(Records from a data collection)
= Beginning of Section =

Organism: Homo sapiens
Source: ChEA3, ARCHS4 co-expression library
Content: the 300 genes whose expression follows the factor's most closely across public RNA-seq samples

Co-expressed genes (300):
RTN3, FXYD6, RTN1, PGRMC1, PNMA1, SCD5, GUCY1B1, CMTM5, SLC6A1, NT5C3A, DNM3, CAVIN2, BSCL2, SYT11, TUBB1, GABARAPL2, TMEM59L, MLLT11, ESAM, MAP3K7CL, RGS18, LY6G6F, PTCRA, NAP1L3, BEX4,
MFAP3L, SH3BGRL2, MMD, CXCR2P1, TUBA8, RUFY1, ENKUR, DDX11L9, ACRBP, TREML1, PIP4P2, FRMD3, TSPAN3, DDX11L10, DNER, GP6, GET1, PHYHIPL, USP11, AQP10, GP9, H2AC6, NAT8B, SCGB1C2, SERINC1,
YWHAQ, CLEC1B, GNG11, SMIM5, SCGB1C1, SEPTIN5, BEND2, GP1BA, LY6H, FEZ1, TERF2IP, EHD3, SLC22A17, STXBP1, PF4V1, MIR1199, PLA2G12A, LIMS1, NRCAM, GSTA4, SELP, RGS6, ELOVL7, PRKAR2B, CABP5,
WHAMMP2, NDRG4, APOD, MLH3, RNF11, FAXDC2, PPBPP2, DDX11L2, CFAP161, NDUFA5, ENO2, PPBP, RAB27B, RAB6A, PAIP2, KIF28P, PKIA, PLAAT1, KIFAP3, ATL1, GFI1B, SMOX, TSPAN7, ALOX12, TMEM40,
PTP4A2P2, MTURN, SNN, ATAT1, CPNE5, PREPL, NXPH1, ITFG1, ATCAY, YWHAH, DDX11L1, HTRA1, CLASP2, CRMP1, PNMA2, LGALSL, PF4, CA10, PRKAR1B, CTNNA2, REEP1, GNG3, RAB3A, C1QL2, CLIP3,
TRAPPC3L, RAB31, APBB1, PNMA8A, PFN2, MAGED4B, TUBB2A, GNAO1, MAPK10, STMN4, NAP1L5, KIF5A, RRM2P3, GNB5, NRGN, ATP6V0E2, MARCHF2, SSBP2, FAIM2, VSTM2A, OLIG1, EID1, DLGAP1, NCAM1, PTGS1,
BEX1, NREP, WASF1, RTL8C, NDFIP1, SCN1B, RPL12, ARNT2, GRAP2, MAGED2, TNR, ARMCX3, ASTN1, TRIM40, SH3BGRL, SEZ6L, RPL23AP7, DAPP1, NT5M, GAD1, NAPB, RCAN2, SPX, KIF3C, CAMTA1,
GNG2, MAP2, SLC24A3, FNBP1L, GPRC5B, B4GAT1, CALM2, SNAP91, SAMD14, BCAN, RPS11, HPCAL4, CCDC92, TSPYL4, NLGN3, TCEAL7, SH3GL2, ATP6V0A1, TUBA1A, LGALS12, GPM6B, LEPROT, OLFM1, RPS10, MEGF11,
TRIM2, PRUNE1, MAPRE2, GRIA4, ITGA2B, DNAJC6, CEND1, MAPRE3, GP1BB, CLCN4, ZNF185, KCNIP1, NRXN3, TMEM35A, EIF1B, MTA2, ENDOD1, MAPT, TAGLN3, GSTA6P, TUBB2B, MTRNR2L12, MAGED1, E2F6P4, GLYATL1P1,
HNRNPL, DYNC1I1, KPNB1, DPP6, WSB1, CADM2, SNRPN, TRO, PJA1, SCHIP1, RAB6B, MAGEH1, CAPZA2, SEC14L5, BAALC, IDS, DDX11L16, UBA52, MINDY1, WBP2, RPL27, NGRN, NKAIN4, MAX, SPARCL1,
CNRIP1, RAB4A, TTC3, STX1A, PCDHGC3, BLCAP, EPN2, PCYT1B, SPOCK1, RPS17, GDI1, PJA2, ZNF365, KIF2A, PPP2R2B, CLDN5, GGTA1P, WASF3, RUFY3, PDE1A, CDK5R1, MAP1LC3B, STMN1, TMEM91, NRSN2,
TTC9B, RSU1, SYNGR1, PRKACB, PRRT2, RPL29, MAP1A, RAB3C, RCC2, ATP1A2, ATP9A, BEX3, CLU, HCLS1, SULT4A1, B3GAT1, ANKRD46, LCP1, U2AF2, RAB11A, CCDC175, SKP1, NPTN, NOVA1, SNCB

Transcription factor: TSC22D1 (TSC22 domain family member 1)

= End of Section =

TASK INSTRUCTIONS:
Copy out all lines from the records where the word "expression" appears.

SOLUTION TO THIS TASK:
Source: ChEA3, ARCHS4 co-expression library
Content: the 300 genes whose expression follows the factor's most closely across public RNA-seq samples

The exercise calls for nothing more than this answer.